━━ Exercise data ━━

Organism: Homo sapiens
Source: Enrichr library Drug Perturbations from GEO 2014
Set type: genes differentially expressed after treatment with a drug or compound
Resource: http://www.ncbi.nlm.nih.gov/geo/

Up-regulated or higher (526):
ABAT, ABCC11, ABCC12, ABHD6, ACAD11, ACO1, ACOT1, ACOT4, ACOT6, ACSM3, ACTRT3, ADA, ADGRV1, ADRA2A, ADSS1, AFF3, AGR2, AGR3, AIFM2, AJUBA, AK3, AKR1B10, ALDOB, ALOX15B, AMIGO1,
ANG, ANKRD22, ANKRD6, ANXA1, AOPEP, AP4S1, APOL8, APOLD1, ARG2, ARHGAP26, ARHGEF28, ARHGEF4, ARL3, ARMCX3, ARMCX4, ARNT2, ARSJ, AS3MT, ASB13, ASB9, ASF1A, ATP11B, ATP1A4, ATP6V1B1, ATP8B2,
AUTS2, AZGP1, B3GALNT2, B3GNT5, BACE2, BEX4, BIRC3, BPIFA4P, BPIFB1, BRAF, BRINP2, BRINP3, BRMS1L, C1orf53, C1RL, C2CD4A, CA12, CAAP1, CAMK2B, CAMK2D, CCDC22, CCDC69, CCL2, CCNG1, CD302,
CDC50B, CDKN2A, CDKN3, CEBPD, CFL2, CHCHD7, CHDH, CHGA, CHKA, CHN1, CHPT1, CIBAR1, CLDN23, CLEC7A, CLGN, CLPB, CNTN3, COCH, COL12A1, COL16A1, COL9A3, COTL1, CPE, CPVL, CRABP2,
CRACR2A, CRYL1, CST1, CST2, CST4, CTSH, CXCL1, CXCL14, CXCL8, CYB5R2, CYP2U1, CYP4B1, CYP4X1, CYSLTR1, CYSTM1, CYTH3, DAZAP2, DCAF4, DCUN1D3, DHCR7, DIO1, DIPK1A, DISP2, DKK1, DMD,
DMKN, DNAJC5G, DNAL1, DORIP1, DPY19L1, DPYSL3, DSCAM-AS1, DSE, DYNLT3, ECHDC2, ECHDC3, EFS, EGLN1, EGLN3, ELOVL6, EMP1, ENPP5, ENTPD3, EPHX1, ERVMER34-1, ESD, EXT1, F2RL1, FABP5, FADS1,
FADS2, FAM120C, FAM135A, FAM216A, FAM50B, FAM85A, FBLN5, FBXO32, FIGN, FLJ20444, FMO5, FMOD, FOSL2, FOXD1, FRAS1, FRK, FRMD3, FSCN1, FSTL1, FUCA2, FYB2, FZD6, FZD8, GALC, GALNT12,
GALNT4, GASK1B, GDF15, GFRA1, GGT7, GLS, GLS2, GLUL, GNMT, GOLM1, GPATCH2L, GPC5, GPX8, GRAMD2A, GRAMD2B, GREB1, GUSB, H2AJ, HIPK2, HMGB3P30, HMGCS2, HOPX, HOXB13, HOXB6, HS3ST3B1,
HSPA1L, HSPB8, HTATIP2, HYCC1, IDH1-AS1, IFNGR1, IFT74, IGFBP4, IL1RN, IL22RA1, IL6R, INAVA, INHBB, INSIG1, IQGAP2, IRGC, ITM2A, JDP2, KANK1, KCNQ5, KCTD11, KIF26A, KLHL13, KLHL5, KLK12,
KMT2A, KREMEN1, KYNU, LARP6, LCN2, LDHB, LINC00667, LOC100288985, LOC100505633, LOC100505880, LOC100507516, LOC100510224, LOC100996579, LOC145837, LOC150051, LOC158402, LOC284801, LOC285941, LOC645513, LOC729680, LOXL1-AS1, LOXL4, LRG1, LTB, LTF,
MAGEH1, MAN1A1, MAP2K6, MAP3K8, MAPT, MAPT-AS1, MARCHF8, MAT1A, MATN2, MBNL3, MCOLN2, MCTP2, MDP1, ME1, MERTK, MESP1, MEST, METTL3, MGC16275, MGP, MICA, MID1, MID1IP1, MOCOS, MPPED2,
MR1, MSX2, MUCL1, MX2, MXRA7, MYBL1, MYH10, N4BP3, NAP1L2, NDRG2, NDRG4, NDST4, NFIA, NFKBIA, NFU1, NIBAN1, NMB, NMT2, NMU, NNT, NOSTRIN, NPC2, NRXN3, NSUN7, NTN1,
NUDT6, NUDT7, OAT, OPTN, OSMR, OSR2, P2RY10, PAG1, PAM, PAPSS2, PARVB, PCDHB14, PCDHB6, PCGF5, PCNX4, PCSK1N, PDE12, PDE8A, PDLIM3, PDLIM4, PEG10, PGBD1, PGM1, PGR, PHEX,
PHYH, PIP, PIP4P2, PIR, PITX1, PKIG, PLA2G2A, PLAAT2, PLAAT3, PLAAT4, PLBD1, PLGRKT, PLIN2, PLOD2, PLPP6, PLS3, PLXDC2, PM20D2, PNMT, PNPLA3, PNRC1, PPP1R1A, PPP1R3C, PPP1R3E, PREX1,
PRKAR2A, PRKAR2B, PRKCH, PRRT3-AS1, PSCA, PSD3, PSMB8, PSMB9, PTER, PTGER4, PTGS1, PXK, QKI, RAB31, RAB38, RAB8B, RAI2, RANBP6, RASSF5, RBP1, RDH10, RHOBTB1, RHOD, RIGI, RNASE4,
RNF125, RNF145, RPL13, RPL31, RRAGD, RRAS2, RWDD2A, S100A8, SALL2, SAMD13, SAMHD1, SAMTOR, SAV1, SCCPDH, SCD, SCGB1D2, SCGB2A1, SCGB2A2, SCGN, SCML1, SCP2, SCPEP1, SDC2, SDR16C5, SERP2,
SERPINA1, SERPINA3, SERPINA5, SERPINE2, SERTAD4, SETD3, SFTPA2, SGCB, SGCE, SGK3, SGPP1, SHISA4, SIGMAR1, SIMC1, SIX1, SKAP2, SLAIN1, SLC16A3, SLC18B1, SLC1A1, SLC1A6, SLC23A1, SLC25A16, SLC25A21, SLC25A43,
SLC26A2, SLC38A6, SLC39A8, SLC40A1, SLC44A1, SLC44A3, SLC44A5, SLC6A14, SLC7A5, SLC9A6, SLPI, SMCO4, SNHG20, SNPH, SNX10, SNX29P2, SNX7, SOAT1, SORBS2, SOX9, SPAG4, SPON2, SRARP, SRPX, STARD4,
STC2, STEAP3, STK17A, STOX2, SUSD1, SYNPO2L, TACSTD2, TARP, TCEA3, TCEAL8, TCN1, TEX14, TEX9, TFPI2, TGFA, TH, THBS1, THRSP, THSD4, TIMP1, TIMP2, TLCD2, TMED7-TICAM2, TMEM125, TMEM64,
TMPRSS3, TMTC1, TNFAIP2, TNFAIP8, TNFSF15, TP53I3, TPD52L1, TPRG1, TRAF3, TRGC2, TRIM6, TRIP6, TSPAN3, TSPAN6, TSPAN8, TTC17, UBA6, UBE2J1, UBE3D, UGT1A1, UGT1A3, UGT1A6, UGT8, UNC5B, USP45,
UTRN, VEPH1, VLDLR, VSIG2, WASHC2C, YAP1, ZBTB41, ZCCHC24, ZDHHC2, ZFP641, ZFP81, ZFP82, ZNF114, ZNF22, ZNF225, ZNF233, ZNF350, ZNF37BP, ZNF415, ZNF512, ZNF626, ZNF658, ZNF710, ZNF75A, ZNF853,
ZNHIT2

Down-regulated or lower (670):
TRAPPC12, MICAL2, DCLK1, SERTAD2, LINC00317, PXMP4, IGFBP3, SLCO3A1, KIF13B, HLA-DQB1, ZSCAN20, TNIK, PPP1R14C, GAREM1, DDX3X, DIDO1, TCEANC, KANK1, PRPH, TMEM267, UBN2, MS4A4A, ITGB4, COX15, LINC00470,
MLLT11, SERPINI1, PCOLCE-AS1, SOX6, CYTIP, CCDC124, GALNT7, ACKR5, UBE2W, SERPINB9P1, SNAI1, SLC1A2, PSG1, TTC27, NISCH, GYPB, INSM1, SLC17A4, FAM178B, PHYHIPL, DPYSL5, TEKTL1, PRRC2C, HAUS6, TREML4,
HS6ST3, ST3GAL5, FHL2, RP11-298P3.3, CTTNBP2, TRIB2, DOCK10, HIF3A, GHR, CEACAM7, TWIST1, ECM1, ATP2B4, RETREG1, LOC100289632, CDC23, IRF6, PDE4B, NLRP9, RUBCNL, SPCS2, DENND4A, H3-3B, KMT2D, LRRC26,
NLGN4X, TGM3, UTP20, CAMK1G, HSD11B2, LGALS3BP, LOC389834, CTU1, MYO10, ZNF141, FMO4, SOX2, LOC284898, CHD2, SH3GL1P2, EVL, SIGLEC6, GALNT6, APOC3, CELP, CASK, MIA3, APP, OSBPL10, NOS1,
TENT5C, CAMKK1, ADAM1A, TMEM144, PARVA, LINC01561, ZDHHC8BP, PBRM1, PRKCQ, MGC15885, TRIM2, GOSR2, CEACAM3, UNC13C, CELF2, ENAH, RAPGEF5, GPRC5B, CXorf58, RPL37A, LINC01963, ASB1, TMEM150C, CAPN13, PKLR,
TTLL5, SH3TC1, CADM1, SLK, ANKRD20A5P, IFITM1, DCUN1D5, 6330549D23RIK, LMCD1, NRAP, POLRMTP1, TLE4, PIM3, FLRT3, GGT2P, KLRG2, CACNG4, PLK2, TRPM6, TANC1, SCD5, AK7, SLITRK6, MAPK8IP2, LCE1E,
KCNAB1, ANKRD13C, FAM120A, ATP9B, SIGLEC17P, RTTN, RAB11FIP1, CDK12, TMEM169, TMEM119, MGAT4A, ITPR3, ACSBG1, NBL1, TRPS1, DCLRE1C, KLHL14, GRIN1, KCND2, PMEPA1, INSR, CCDC50, EMC1, PRKXP1, CPEB2,
LINC00668, KCNJ3, JPH3, SYNM, LCA5L, NUDT3, LENEP, VPS37A, TFDP2, YPEL2, PSMD9, MTCL2, CYP2B7P, DUSP4, CXCR4, SSBP2, LOC100129282, NR1D2, TPD52, SYNDIG1, TRAF4, KCNJ6, SLF2, DLX1, TRIM14,
HOXA7, PDCD6, CDSN, KIAA0232, EAF2, LOC646268, RORA, LOC90499, LOC115110, TESPA1, CLSPN, MXRA8, OR10C1, LINC00622, ANKRD39, SH3PXD2A, UBR2, TTLL1, CEP97, TTC39C, MRPS30, FAR2P1, PPP2CA, PBX1, GPA33,
KCNMA1, MTURN, ARID1B, BOD1L1, CBARP, MAP1B, SACK1B, SNU13, KCNMB1, LMO4, DDX3Y, LOC154761, TNKS, SELENOP, BCL11B, NIPA1, ZNF652, BRINP1, PTPRG, H2BC21, ARL4C, RALGAPA2, ASIC1, GSTM3, SMARCC1,
POU2F1, CLCN3, CFAP47, C5orf24, AGTPBP1, OR6A2, ATP10B, GARIN4, SPRY4, CTLA4, LINC00459, C20orf204, RHBDL3, ANKRD20A13P, TTC28-AS1, MAP3K2, MBD2, UBE2QL1, SUSD4, NOX3, OGG1, RRN3P3, APCDD1, OLFR366, ANK2,
SIK3, NAP1L1, PRLR, CCNYL1, CDC42EP3, IQCB1, TMEM158, UGT3A1, KCNMB4, SLIT2, TOR1AIP2, TAPT1, BCO2, KAT6A, PLAT, HELLS, ABLIM1, ITGAV, SFTPC, FLJ38379, PABIR3, SCUBE3, SRC, KLHL29, HRH2,
CBR4, SYT1, PTHLH, CHRND, ACSL6, RHOB, IDS, PAQR8, SHBG, FAR2, ACOX3, LOC100288310, ZBED11, MOS, CGNL1, ANKRD20A11P, UBE2G2, CAPRIN1, MYLIP, ZNF704, LOC100506942, LPGAT1, COL4A4, SLC7A8, USP32,
TNFRSF10A, LRP2, GPR161, PHKA1, USP37, ACAP2, CEMIP, AMOTL1, ACSL3, GPR15LG, KIF16B, PSG3, CNIH3, CES5A, F7, PRKCE, CRIPAK, GPER1, CDIN1, PARP8, DNAJC18, SMIM12, ADGRL3, MEDAG, TLE1,
FBXL20, LOC100133583, TMCC3, MED17, NPY6RP, ODAM, DNAJC1, TIMP3, PPP1R1B, ELK3, KCNJ5, PON3, ZNF804A, ADGRL2, FCAR, ZC3H13, KLF5, PLEKHG4B, ELF4, CTSK, AHRR, SPTAN1, INPP5D, FGD3, PPP1R37,
EFHC1, SCP2D1-AS1, RASGRF2, TRIM67, FUT6, OSBPL2, ATXN1, FXYD5, JPH2, LMO7, CEACAM6, STK35, SCN5A, TTLL13, IL23R, LOC100510507, GCA, ID1, KMT2A, SH3BGRL, SLC25A48, GPNMB, LOC401320, LOC440944, SHISA2,
GPR37, SUSD2, TRAK1, NANOS1, WDFY3, NCALD, LRRN1, UHMK1, DAPK1, NLRP1, U2SURP, ADAMTS17, FOXO6, EPB41L2, LOC646214, UVSSA, HDAC4, PLXNA3, WASF2, GUCY1A2, RAD51B, GMPS, FRMD6, LOC100130581, CLSTN2,
SCARA3, LINC00612, GNG4, NGEF, ZCCHC2, FCGR1BP, CCDC82, GOLGB1, DYRK2, LOC100506162, TXNIP, LOC100131347, ZFP804A, FIBIN, ARHGAP32, CNTNAP2, NHS, CDC14B, FGFR1, MFAP5, HIVEP1, GFM1, KLC4, PROKR2, PLK3,
HMOX1, LOC100507009, GYG2, COL22A1, NSD3, ST3GAL3, ANO1, FHAD1, EPHA3, CMTM2, WDR76, ZNF295-AS1, MS4A5, SKIL, SLX4IP, HHIPL2, ACVR2B, WIPF3, PER3, KRT80, ZMAT4, LMO3, SSTR1, TAGAP, NHLRC2,
PP14571, LOC100130275, PSG6, SECISBP2L, MGLL, RASSF8, CDC14A, PPP1R1C, KCNA6, LOC389043, GOLIM4, FAM171B, KAT6B, DOC2A, UBR1, BPTF, LRBA, CYP2B6, BCL2, TTLL4, CRLF1, OR10D1P, B4GALNT2, SLC24A2, TAFA5,
USP40, FBLIM1, CCDC178, MYO5A, ATP12A, DEFB4A, ACKR3, RIMBP2, TMEM45B, LOC100190986, PCDH19, PPP6R2, PRELID3B, PCSK6, TYR, MGA, LOC400756, MUC1, NPNT, PICALM, DCX, TSHZ3, FIBCD1, HDGFL3, ANOS1,
PJA2, STMN3, CFD, CYBB, MYEOV, MRO, CDH11, SRGAP1, CEP250, GM4937, SLC6A2, GPRC5A, NEBL, CHD6, GLYAT, NRK, EPHA7, HSPB8, IDI2, KLF7, GH1, GATA3, MEIS2, RTN4RL2, PIAS1,
COPS2, LBH, MAU2, NR1D1, NTSR2, GDPD1, HM13, DCAF16, KIRREL1, TMEM68, FZD10-AS1, XTBD1, PTGES, LOC100170939, UTY, ENC1, ZNF618, LOC646482, SOX11, GLYCTK, ZIC2, USP31, COQ7, LOC339524, CRYM,
KALRN, EIF4E, OR51I1, FGFR3, KIAA1549, IRAG1, GNG7, MCPH1, ITPR1, HTR3A, MAFB, DACH1, LOC100505656, TGFB2, LOC220594, FTX, AMIGO2, D130043K22RIK, NRP1, EPHA4, MMP16, MOB3B, TAF1B, MYCN, SH3GL3,
AGAP2-AS1, SMIM1, LXN, KCNC1, ATP6V0A4, CLSTN3, TNR, RABEPK, AASDHPPT, BRAP, MORF4L2-AS1, LAS1L, PLXNA4, CDH2, MLF1, USP46, ZNF148, MCL1, OR7C2, SERTAD4, NMT1, TP63, FAM13A, G6PC1, S100A4,
GREB1L, CEACAM5, SPEN, CPSF6, TTR, VAV2, VGLL4, FBXW7, NAPG, TCAF2, DCUN1D1, CCHCR1, PTPRCAP, ERC1, VEGFC, LOC285401, LINC01138, LINC00641, SAYSD1, LYPD6B, RNF213, TCP11L2, ABTB1, SESTD1, MYO5B,
SLC39A10, GALNT10, STS, RBP1, LRRC36, ITGB3, FAM169BP, ELMO1, TSPAN7, NFE2L2, EGFR, DMWD, KRT1, CORO2A, KLHL12, TRERF1, BHLHE41, SEPTIN3, CHP2, EXOSC2

Gene list: trastuzumab homo sapiens gpl570 gse15043 chdir
Study: GSE15043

━━━

» Problem to solve: Up to and including the line with "Up-regulated or higher", print every line of the records from the start.

» Answer for this exercise:
Organism: Homo sapiens
Source: Enrichr library Drug Perturbations from GEO 2014
Set type: genes differentially expressed after treatment with a drug or compound
Resource: http://www.ncbi.nlm.nih.gov/geo/

Up-regulated or higher (526):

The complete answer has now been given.